Mindestlohn: Jetzt wird der Zoll von der Kette gelassen
Roland TichyVon
Roland Tichy
Seit Mitternacht 0.00 Uhr gilt also das MiLoG – das Mindestlohngesetz. Nun gönnt man ja den Betroffenen gerne etwas mehr Geld – aber das MiLoG ist mehr: Es ist ein neues Gesetz zur Überwachung von Menschen und Wirtschaft, ein bürokratisches Monster. Es drückt die Grundhaltung der Großen Koalition gegenüber der Wirtschaft aus: Jeder Arbeitgeber ist ein potentieller Verbrecher; und die Kontrolle darüber wird jetzt allumfassend und flächendeckend ausgerollt. Dazu wird eine “Auftragshaftung” eingeführt – jedes Unternehmen ist für den Lieferanten seines Lieferanten verantwortlich. Die Lohnfindung zwischen Arbeitgebern und Arbeitnehmern, mit Tarifverträgen und dem Zusammenwirkung früherer „Tarifparteien“ – auch das wird beendet und damit ein wesentliches Merkmal der Marktwirtschaft, die Deutschland seit den Zeiten Ludwig-Erhards erfolgreich gemacht hat. Und das alles ist im erklärten Sinne der CDU, sagt einer ihrer Vertreter.

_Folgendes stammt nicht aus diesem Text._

Butanoate metabolism in an organism or community that the file does not name
Subsystem of SRR9274711.asm1 (Gibbons-Lab/2021_microbiome_course_data), a genome-scale metabolic model of an organism or community that the file does not name. It holds 13 reactions and 8 genes.
The model file names no subsystems; reactions are grouped by the subsystem or pathway that their identifiers have in BiGG, VMH, KEGG or MetaCyc.

1. Alcohol dehydrogenase (butanol) NADP depnedent, EC 1.1.1.-, 1.1.1.1, 1.1.1.188, 1.1.1.2, 1.1.1.21
   Butanol + NADP+ => Butanal + H+ + NADPH  (cytosol)
   Genes: k141_39_24
   KEGG R03545; MetaNetX MNXR95729

2. Butanol synthase, EC 1.1.1.-
   Butanal + H+ + NADH <=> 1-Butanol + NAD+  (cytosol)
   Genes: k141_39_24
   Rhea 33199, 33200; KEGG R03544; MetaNetX MNXR95728

3. Butanol synthase (NADPH), EC 1.1.1.-, 1.1.1.1, 1.1.1.188, 1.1.1.2, 1.1.1.21
   Butanal + H+ + NADPH => 1-Butanol + NADP+  (cytosol)
   Genes: k141_20_52 or k141_39_24
   KEGG R03545; MetaNetX MNXR95729

4. 3-HYDROXYBUTYRATE-DEHYDROGENASE-RXN, EC 1.1.1.30
   (R)-3-Hydroxybutanoate + NAD+ <=> Acetoacetate + H+ + NADH  (cytosol)
   Genes: k141_59_144
   Rhea 20521, 20522; KEGG R01361; MetaNetX MNXR96232

5. BNOCA
   Butanoyl-CoA + H+ + NADPH => Butanal + CoA + NADP+  (cytosol)
   Genes: k141_39_24

6. Butyryl-coA reductase (NADH), EC 1.2.1.10, 1.2.1.57, 1.2.1.87
   Butanoyl-CoA + H+ + NADH => Butanal + CoA + NAD+  (cytosol)
   Genes: k141_39_24
   Rhea 22968, 22969; KEGG R01172; MetaNetX MNXR96320

7. R R  butanediol dehydrogenase, EC 1.1.1.4
   R R 2 3 Butanediol + NAD+ <=> R Acetoin + H+ + NADH  (cytosol)
   Genes: k141_59_7
   MetaNetX MNXR96327

8. Butyrate kinase, EC 2.7.2.7
   ATP + Butyrate (n-C4:0) <=> ADP + Butanoyl phosphate  (cytosol)
   MetaNetX MNXR96349

9. Phosphate butyryltransferase, EC 2.3.1.19
   Butanoyl-CoA + Phosphate <=> Butanoyl phosphate + CoA  (cytosol)
   Genes: k141_42_13
   Rhea 20892, 20893; KEGG R01174; MetaNetX MNXR102390

10. 3-Hydroxybutanoyl-CoA:NADP+ oxidoreductase, EC 1.1.1.157, 1.1.1.35
   Acetoacetyl-CoA + H+ + NADPH <=> (S)-3-Hydroxybutanoyl-CoA + NADP+  (cytosol)
   Genes: k141_8_70
   Rhea 16197, 16198; KEGG R01976; MetaNetX MNXR100565

11. HCO3 equilibration reaction, EC 4.2.1.1
   CO2 + H2O <=> H+ + Bicarbonate  (cytosol)
   Genes: k141_14_69 or spontaneous
   Rhea 10748, 10749; KEGG R00132, R10092; MetaNetX MNXR100482

12. HMGL_2
   Hydroxymethylglutaryl CoA => Acetoacetate + Acetyl-CoA  (cytosol)
   Genes: k141_8_70

13. AAAN
   Acetaldehyde + Acetyl-CoA + H+ + NADH <=> S-acetoin + CoA + NAD+  (cytosol)
   Genes: k141_17_97

Genes: k141_17_97, k141_39_24, k141_59_144, k141_59_7, k141_20_52, k141_8_70, k141_14_69, k141_42_13
Btheta.tcds.top5.gramNegN.cim8.manual (NoraBeier/cAAMsGEMs_of_SIHUMIx): Purine metabolism
Organism: an organism or community that the file does not name
11 reactions and 7 genes.
The model file names no subsystems; reactions are grouped by the subsystem or pathway that their identifiers have in BiGG, VMH, KEGG or MetaCyc.

1. DGTP:pyruvate 2-O-phosphotransferase, cytosol (AGPOP), EC 2.7.1.40
   DGDP + H+ + Phosphoenolpyruvate -> DGTP + Pyruvate  (cytosol)
   Genes: lcl_CP040530_1_prot_QMW85275_1_731

2. Allantoin transport in via proton symport (ALLTNt2r)
   Allantoin [extracellular space] + H+ [extracellular space] -> Allantoin [cytosol] + H+ [cytosol]

3. ANTDR
   ATP + Reduced FMN -> DATP + FMN + H2O  (cytosol)
   Genes: lcl_CP040530_1_prot_QMW88939_1_4752

4. AP3S
   ADP + ATP + 4 H+ -> P1,P3-Bis(5-adenosyl) triphosphate + Diphosphate  (cytosol)
   Genes: lcl_CP040530_1_prot_QMW89061_1_4878

5. TPHAP
   H2O + P1,P3-Bis(5-adenosyl) triphosphate -> ADP + AMP + 5 H+  (cytosol)

6. Deoxyguanosine kinase (DGNSK), EC 2.7.1.113, 2.7.1.145, 2.7.1.74
   ATP + Deoxyguanosine -> ADP + DGMP + H+  (cytosol)
   Genes: lcl_CP040530_1_prot_QMW88950_1_4763

7. GDPDPKE
   ATP + GTP + 6 H+ -> AMP + PppGpp  (cytosol)
   Genes: lcl_CP040530_1_prot_QMW86354_1_1904

8. PPGPPDPE
   H2O + PppGpp -> GTP + 7 H+ + Diphosphate  (cytosol)
   Genes: lcl_CP040530_1_prot_QMW86354_1_1904

9. Nucleoside diphosphate kinase  ATPIDP (NDPK9), EC 2.7.4.6
   ATP + IDP <-> ADP + ITP  (cytosol)
   Genes: lcl_CP040530_1_prot_QMW86287_1_1831 or lcl_CP040530_1_prot_QMW86721_1_2298

10. RNTR2_2
   Reduced FMN + GTP -> DGTP + FMN + H2O  (cytosol)
   Genes: lcl_CP040530_1_prot_QMW88939_1_4752

11. DATP:pyruvate O2-phosphotransferase Purine metabolism EC:2.7.1.40 (r0280)
   DADP + H+ + Phosphoenolpyruvate -> DATP + Pyruvate  (cytosol)
   Genes: lcl_CP040530_1_prot_QMW85275_1_731

Genes: lcl_CP040530_1_prot_QMW85275_1_731, lcl_CP040530_1_prot_QMW88939_1_4752, lcl_CP040530_1_prot_QMW89061_1_4878, lcl_CP040530_1_prot_QMW88950_1_4763, lcl_CP040530_1_prot_QMW86354_1_1904, lcl_CP040530_1_prot_QMW86287_1_1831, lcl_CP040530_1_prot_QMW86721_1_2298
KBase model GCF_000058485.1: Inorganic Ion Transport and Metabolism
Organism: Frankia alni ACN14a
12 reactions and 17 genes.
The model file names no subsystems; reactions are grouped by the subsystem or pathway that their identifiers have in BiGG, VMH, KEGG or MetaCyc.

1. nitrite transport in via proton symport, reversible
   H+ [extracellular space] + Nitrite [extracellular space] <=> H+ [cytosol] + Nitrite [cytosol]
   Genes: FRAAL_RS09020

2. Cadmium-translocating P-type ATPase, EC 3.6.3.3, 3.6.3.46, 3.A.3.-.-
   H2O [cytosol] + ATP [cytosol] + Cd2+ [cytosol] => ADP [cytosol] + Phosphate [cytosol] + H+ [cytosol] + Cd2+ [extracellular space]
   Genes: FRAAL_RS07285 and FRAAL_RS04245

3. FMNH2-dependent monooxygenase (sulfoacetate)
   O2 + FMNH2 + Sulfoacetate => H2O + Glyoxalate + FMN + H+ + Sulfite  (cytosol)
   Genes: FRAAL_RS23210 and FRAAL_RS10845 and FRAAL_RS16920 and FRAAL_RS21080 and FRAAL_RS19380

4. phosphate-transporting ATPase, EC 3.6.3.27, 3.A.1.7.-, 7.3.2.1
   H2O [cytosol] + ATP [cytosol] + Phosphate [extracellular space] <=> ADP [cytosol] + 2 Phosphate [cytosol] + H+ [cytosol]
   Genes: FRAAL_RS28500 and FRAAL_RS28505 and FRAAL_RS16670 and FRAAL_RS28490

5. zinc transport via ABC system, EC 3.A.1.15.-, 7.2.2.s
   H2O [cytosol] + ATP [cytosol] + Zn2+ [extracellular space] => ADP [cytosol] + Phosphate [cytosol] + Zn2+ [cytosol] + H+ [cytosol]
   Genes: FRAAL_RS00750

6. K(+)-importing ATPase, EC 3.6.3.10, 3.6.3.12, 7.2.2.d
   H2O [cytosol] + ATP [cytosol] + K+ [extracellular space] => ADP [cytosol] + Phosphate [cytosol] + H+ [cytosol] + K+ [cytosol]
   Genes: FRAAL_RS23115 or FRAAL_RS23120 or FRAAL_RS23110

7. FMN-dependent monooxygenase (taurine), EC 1.14.14.5
   O2 + Taurine + FMNH2 => H2O + FMN + H+ + Sulfite + Aminoacetaldehyde  (cytosol)
   Genes: FRAAL_RS19380 and FRAAL_RS23210 and FRAAL_RS16920 and FRAAL_RS21080 and FRAAL_RS10845

8. sulfate-transporting ATPase, EC 3.6.3.25
   H2O [cytosol] + ATP [cytosol] + Sulfate [extracellular space] => ADP [cytosol] + Phosphate [cytosol] + Sulfate [cytosol] + H+ [cytosol]
   Genes: FRAAL_RS28495

9. ATP phosphohydrolase (ferric-ion-transporting), EC 3.6.3.30, 7.2.2.e
   H2O [cytosol] + ATP [cytosol] + fe3 [extracellular space] => ADP [cytosol] + Phosphate [cytosol] + H+ [cytosol] + fe3 [cytosol]

10. Mercury (Hg+2) ABC transporter
   H2O [cytosol] + ATP [cytosol] + Hg2+ [cytosol] => ADP [cytosol] + Phosphate [cytosol] + H+ [cytosol] + Hg2+ [extracellular space]
   Genes: FRAAL_RS07285 and FRAAL_RS04245

11. FMNH2-dependent monooxygenase (ethanesulfonate)
   O2 + FMNH2 + ethanesulfonate => H2O + FMN + H+ + Acetaldehyde + Sulfite  (cytosol)
   Genes: FRAAL_RS19380 and FRAAL_RS23210 and FRAAL_RS16920 and FRAAL_RS21080 and FRAAL_RS10845

12. FMNH2-dependent monooxygenase, EC 1.14.14.5
   O2 + FMNH2 + Isethionate => H2O + FMN + H+ + Sulfite + Glycolaldehyde  (cytosol)
   Genes: FRAAL_RS23210 and FRAAL_RS10845 and FRAAL_RS16920 and FRAAL_RS21080 and FRAAL_RS19380
Pathway: Pinene, camphor and geraniol degradation - Staphylococcus aureus subsp. aureus ED98
KEGG pathway sad00907
Organism: Staphylococcus aureus subsp. aureus ED98 (Prokaryotes > Bacteria > Bacilli > Staphylococcus)
Class: Metabolism > Metabolism of terpenoids and polyketides

Reactions
* 7-Methyl-3-oxo-6-octenoyl-CoA => 5-Methylhex-4-enoyl-CoA. 7-Methyl-3-oxo-6-octenoyl-CoA + CoA <=> 5-Methylhex-4-enoyl-CoA + Acetyl-CoA (R08091, EC 2.3.1.16). Catalysed by acetyl-CoA acyltransferase: SAAV_0196.
* 5-Methyl-3-oxo-4-hexenoyl-CoA => 3-Methylcrotonyl-CoA. 5-Methyl-3-oxo-4-hexenoyl-CoA + CoA <=> 3-Methylcrotonyl-CoA + Acetyl-CoA (R08095, EC 2.3.1.16). Catalysed by acetyl-CoA acyltransferase: SAAV_0196.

Ausbau des Zolls zur Überwachungsbehörde
1.600 neue Zöllner sollen laut Bundesfinanzministerium in den nächsten Jahren eingestellt werden, um nicht nur die Einhaltung von 8,50 € Mindestlohn zu überwachen – das MiLoG ist ja nur Anlass für eine generelle Überwachung und weitere Kontrolle. Der Chef der Zollgewerkschaft, Dieter Dewes, forderte schon 2500 neue Kontrolleure. Klar, für diejenigen, die anderer Leute Arbeit kontrollieren, gibt es viel zu tun: 30 Gesetze sind tangiert, Verordernungen, Tarifverträge und andere Regeln. Alles, alles muss kontrolliert werden; dabei gibt es nur vergleichsweise wenige Tricks, um das MiLoG zu umgehen, etwa durch unbezahlte Überstunden, über Scheinselbstständigkeit bis hin zu Teilzeitstellen, die sich zu Vollzeitstellen addieren.
Und damit das ja nicht geschieht, müssen Arbeitgeber nun bis zu einem Monatseinkommen von 2958 Euro Beginn, Dauer und Ende der Arbeitszeit dokumentieren und für zwei Jahre nachweisen.
Bei dieser Grenze geht man davon aus, dass kaum jemand mehr als 348 Stunden im Monat zu je 8,50 Euro arbeitet – was zum Beispiel 29 Tage zu je zwölf Stunden wären. Es ist eine absurde Vorstellung, dass Arbeitnehmer sich das gefallen lassen.